O Ministério da Saúde da Coreia fez saber, entretanto, que vai assumir os gastos de diagnóstico e tratamento de todos os que contraírem a doença, assim como daqueles que foram colocados em quarentena.

Após uma reunião de emergência, a Presidente da Coreia Park Geun-hye apelou aos coreanos para não se alarmarem e garantiu: “Estamos numa situação em que claramente vamos conseguir ter o MERS sob controlo.”

Park asks people not to overreact to MERS virus http://t.co/D8Bf77VyEo

— Yonhap News Agency (@YonhapNews) 9 junho 2015

A chefe de Estado pediu ainda a colaboração dos coreanos para não deixarem que este problema sanitário afete a normal atividade comercial do país. As declarações de Park Geun-hye surgiram depois de crescentes receios de que as exportações coreanas, já afetadas pela queda de valor do Yen japonês, pudessem ser reduzidas também pelos receios de propagação do vírus — em maio, as exportações coreanas sofreram uma queda de 10,9 por cento face ao mesmo período do ano passado. “Os ministérios afetados devem tomar
todas as medidas preventivas necessárias para minimizar o impacto económico causado pelo surto de MERS”, alertou a Presidente coreana.

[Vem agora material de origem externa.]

ZC3H7A, ZC3H7B, ZC3H8, ZC3HAV1, ZC3HAV1L, ZC3HC1, ZC4H2, ZCCHC10, ZCCHC12, ZCCHC14, ZCCHC17, ZCCHC18, ZCCHC2, ZCCHC24, ZCCHC4, ZCCHC7, ZCCHC8, ZCCHC9, ZCRB1, ZCWPW1, ZCWPW2, ZDBF2, ZDHHC1, ZDHHC11, ZDHHC12,
ZDHHC13, ZDHHC14, ZDHHC16, ZDHHC17, ZDHHC18, ZDHHC2, ZDHHC20, ZDHHC21, ZDHHC23, ZDHHC24, ZDHHC3, ZDHHC4, ZDHHC5, ZDHHC6, ZDHHC7, ZDHHC8, ZDHHC9, ZEB1, ZEB2, ZER1, ZFAND1, ZFAND2A, ZFAND2B, ZFAND3, ZFAND4,
ZFAND5, ZFAND6, ZFAT, ZFC3H1, ZFHX2, ZFHX3, ZFHX4, ZFP1, ZFP14, ZFP2, ZFP28, ZFP3, ZFP30, ZFP36, ZFP36L1, ZFP36L2, ZFP37, ZFP41, ZFP42, ZFP57, ZFP62, ZFP64, ZFP69, ZFP69B, ZFP82,
ZFP90, ZFP91, ZFP91-CNTF, ZFPL1, ZFPM1, ZFPM2, ZFR, ZFTA, ZFTRAF1, ZFX, ZFY, ZFYVE1, ZFYVE16, ZFYVE19, ZFYVE21, ZFYVE26, ZFYVE27, ZFYVE28, ZFYVE9, ZG16, ZG16B, ZGLP1, ZGPAT, ZGRF1, ZHX1,
ZHX1-C8orf76, ZHX2, ZHX3, ZIC1, ZIC2, ZIC3, ZIC4, ZIC5, ZIK1, ZIM3, ZKSCAN1, ZKSCAN2, ZKSCAN3, ZKSCAN4, ZKSCAN5, ZKSCAN7, ZKSCAN8, ZMAT1, ZMAT2, ZMAT3, ZMAT4, ZMAT5, ZMIZ1, ZMIZ2, ZMPSTE24,
ZMYM1, ZMYM2, ZMYM3, ZMYM4, ZMYM5, ZMYM6, ZMYND11, ZMYND12, ZMYND15, ZMYND19, ZMYND8, ZNF10, ZNF100, ZNF101, ZNF106, ZNF107, ZNF112, ZNF114, ZNF117, ZNF12, ZNF121, ZNF132, ZNF133, ZNF134, ZNF135,
ZNF136, ZNF138, ZNF14, ZNF140, ZNF141, ZNF142, ZNF143, ZNF146, ZNF148, ZNF154, ZNF155, ZNF16, ZNF160, ZNF165, ZNF169, ZNF17, ZNF174, ZNF175, ZNF177, ZNF18, ZNF180, ZNF181, ZNF182, ZNF184, ZNF185,
ZNF189, ZNF19, ZNF195, ZNF197, ZNF2, ZNF20, ZNF200, ZNF202, ZNF205, ZNF207, ZNF211, ZNF212, ZNF213, ZNF214, ZNF215, ZNF217, ZNF219, ZNF22, ZNF221, ZNF222, ZNF223, ZNF224, ZNF225, ZNF226, ZNF227,
ZNF229, ZNF23, ZNF230, ZNF232, ZNF233, ZNF234, ZNF235, ZNF236, ZNF239, ZNF24, ZNF248, ZNF25, ZNF250, ZNF251, ZNF253, ZNF254, ZNF256, ZNF26, ZNF260, ZNF263, ZNF264, ZNF266, ZNF267, ZNF268, ZNF273,
ZNF274, ZNF275, ZNF276, ZNF277, ZNF28, ZNF280A, ZNF280B, ZNF280C, ZNF280D, ZNF281, ZNF282, ZNF283, ZNF284, ZNF285, ZNF286A, ZNF286B, ZNF287, ZNF292, ZNF296, ZNF3, ZNF30, ZNF300, ZNF302, ZNF304, ZNF311,
ZNF316, ZNF317, ZNF318, ZNF319, ZNF32, ZNF320, ZNF321P, ZNF322, ZNF324, ZNF324B, ZNF326, ZNF329, ZNF331, ZNF333, ZNF334, ZNF335, ZNF337, ZNF33A, ZNF33B, ZNF34, ZNF341, ZNF343, ZNF345, ZNF346, ZNF347,
ZNF35, ZNF350, ZNF354A, ZNF354B, ZNF354C, ZNF358, ZNF362, ZNF365, ZNF366, ZNF367, ZNF37A, ZNF382, ZNF383, ZNF384, ZNF385A, ZNF385B, ZNF385D, ZNF391, ZNF394, ZNF395, ZNF396, ZNF397, ZNF398, ZNF404, ZNF407,
ZNF408, ZNF41, ZNF410, ZNF414, ZNF415, ZNF416, ZNF417, ZNF418, ZNF419, ZNF420, ZNF423, ZNF425, ZNF426, ZNF428, ZNF429, ZNF43, ZNF430, ZNF431, ZNF432, ZNF433, ZNF436, ZNF438, ZNF439, ZNF44, ZNF440,
ZNF441, ZNF442, ZNF443, ZNF444, ZNF445, ZNF446, ZNF449, ZNF45, ZNF451, ZNF454, ZNF460, ZNF461, ZNF462, ZNF467, ZNF468, ZNF470, ZNF473, ZNF474, ZNF48, ZNF480, ZNF483, ZNF484, ZNF485, ZNF486, ZNF487,
ZNF488, ZNF490, ZNF491, ZNF492, ZNF493, ZNF496, ZNF497, ZNF500, ZNF501, ZNF502, ZNF503, ZNF506, ZNF507, ZNF510, ZNF511, ZNF511-PRAP1, ZNF512, ZNF512B, ZNF513, ZNF514, ZNF516, ZNF517, ZNF518A, ZNF518B, ZNF519,
ZNF521, ZNF524, ZNF525, ZNF526, ZNF527, ZNF528, ZNF529, ZNF530, ZNF532, ZNF536, ZNF540, ZNF541, ZNF543, ZNF544, ZNF546, ZNF547, ZNF548, ZNF549, ZNF550, ZNF551, ZNF552, ZNF554, ZNF555, ZNF556, ZNF557,
ZNF558, ZNF561, ZNF562, ZNF563, ZNF564, ZNF565, ZNF566, ZNF567, ZNF568, ZNF569, ZNF57, ZNF570, ZNF571, ZNF572, ZNF573, ZNF574, ZNF575, ZNF576, ZNF577, ZNF578, ZNF579, ZNF580, ZNF581, ZNF582, ZNF583,
ZNF584, ZNF585A, ZNF585B, ZNF586, ZNF587, ZNF587B, ZNF589, ZNF592, ZNF593, ZNF594, ZNF596, ZNF597, ZNF598, ZNF599, ZNF600, ZNF605, ZNF606, ZNF607, ZNF608, ZNF609, ZNF610, ZNF611, ZNF613, ZNF614, ZNF615,
ZNF616, ZNF618, ZNF619, ZNF620, ZNF621, ZNF622, ZNF623, ZNF624, ZNF625, ZNF625-ZNF20, ZNF626, ZNF627, ZNF628, ZNF629, ZNF630, ZNF638, ZNF639, ZNF641, ZNF644, ZNF646, ZNF649, ZNF652, ZNF653, ZNF654, ZNF655,
ZNF658, ZNF66, ZNF662, ZNF664, ZNF665, ZNF667, ZNF668, ZNF669, ZNF670, ZNF670-ZNF695, ZNF671, ZNF672, ZNF674, ZNF675, ZNF677, ZNF678, ZNF680, ZNF681, ZNF682, ZNF684, ZNF687, ZNF688, ZNF689, ZNF69, ZNF691,
ZNF692, ZNF695, ZNF696, ZNF697, ZNF699, ZNF7, ZNF70, ZNF700, ZNF701, ZNF703, ZNF704, ZNF705A, ZNF705EP, ZNF706, ZNF707, ZNF708, ZNF709, ZNF71, ZNF710, ZNF713, ZNF714, ZNF717, ZNF718, ZNF721, ZNF724,
ZNF726, ZNF732, ZNF736, ZNF737, ZNF738, ZNF74, ZNF740, ZNF746, ZNF747, ZNF749, ZNF750, ZNF75A, ZNF75D, ZNF76, ZNF761, ZNF763, ZNF764, ZNF765, ZNF766, ZNF768, ZNF77, ZNF770, ZNF771, ZNF772, ZNF773,
ZNF774, ZNF775, ZNF776, ZNF778, ZNF780A, ZNF780B, ZNF781, ZNF782, ZNF783, ZNF784, ZNF785, ZNF786, ZNF787, ZNF788P, ZNF789, ZNF79, ZNF790, ZNF791, ZNF792, ZNF793, ZNF799, ZNF8, ZNF800, ZNF804A, ZNF804B,
ZNF805, ZNF808, ZNF81, ZNF813, ZNF814, ZNF816, ZNF821, ZNF823, ZNF827, ZNF829, ZNF83, ZNF830, ZNF831, ZNF835, ZNF836, ZNF837, ZNF839, ZNF84, ZNF841, ZNF843, ZNF844, ZNF845, ZNF846, ZNF85, ZNF850,
ZNF852, ZNF853, ZNF860, ZNF862, ZNF865, ZNF875, ZNF878, ZNF879, ZNF880, ZNF888, ZNF891, ZNF90, ZNF91, ZNF92, ZNF93, ZNF99, ZNFX1, ZNG1B, ZNG1C, ZNG1E, ZNHIT1, ZNHIT2, ZNHIT3, ZNHIT6, ZNRD2,
ZNRF1, ZNRF2, ZNRF3, ZP1, ZP2, ZP3, ZP4, ZPBP, ZPBP2, ZPLD1, ZPR1, ZRANB2, ZRANB3, ZRSR2, ZSCAN1, ZSCAN10, ZSCAN12, ZSCAN16, ZSCAN18, ZSCAN2, ZSCAN20, ZSCAN21, ZSCAN22, ZSCAN23, ZSCAN25,
ZSCAN26, ZSCAN29, ZSCAN30, ZSCAN31, ZSCAN32, ZSCAN5A, ZSCAN5B, ZSCAN9, ZSWIM1, ZSWIM2, ZSWIM3, ZSWIM4, ZSWIM5, ZSWIM6, ZSWIM7, ZSWIM8, ZSWIM9, ZUP1, ZW10, ZWILCH, ZWINT, ZXDA, ZXDB, ZXDC, ZYG11A,
ZYG11B, ZYX, ZZEF1, ZZZ3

A população, no entanto, não arrisca e está a evitar os espaços públicos. A assistência nos jogos de basebol e as idas ao cinema, por exemplo, reduziram-se cerca de um terço.

Com os 95 casos já identificados, a Coreia do Sul tornou-se no segundo país com mais pessoas diagnosticadas com o vírus depois da Arábia Saudita, que já soma mais de 1000 casos desde o primeiro paciente registado em 2012 — pelo menos 412 pessoas morreram.

O primeiro caso de MERS na Coreia do Sul foi reportado no passado dia 20 de maio: foi um homem de 68 anos que tinha viajado para o Médio Oriente.

KSA MOH reports one new #MERS case in Hufof. http://t.co/Juy2xhyUYspic.twitter.com/NWbMDb8t8n

— MERS_CoV (@MERS_inSAUDI) 8 junho 2015

O MERS é considerado um “primo”, mais mortal, mas menos contagioso, do vírus responsável pela Síndrome Respiratória Aguda Severa (SARS) que, em 2008, fez cerca de 800 mortos em todo o mundo. Tal como aquele vírus, o MERS provoca uma infeção pulmonar e os afetados sofrem de febre, tosse e dificuldades respiratórias. Mais de 20 países foram já afetados por este novo coronavírus, para o qual não existe vacina ou tratamento.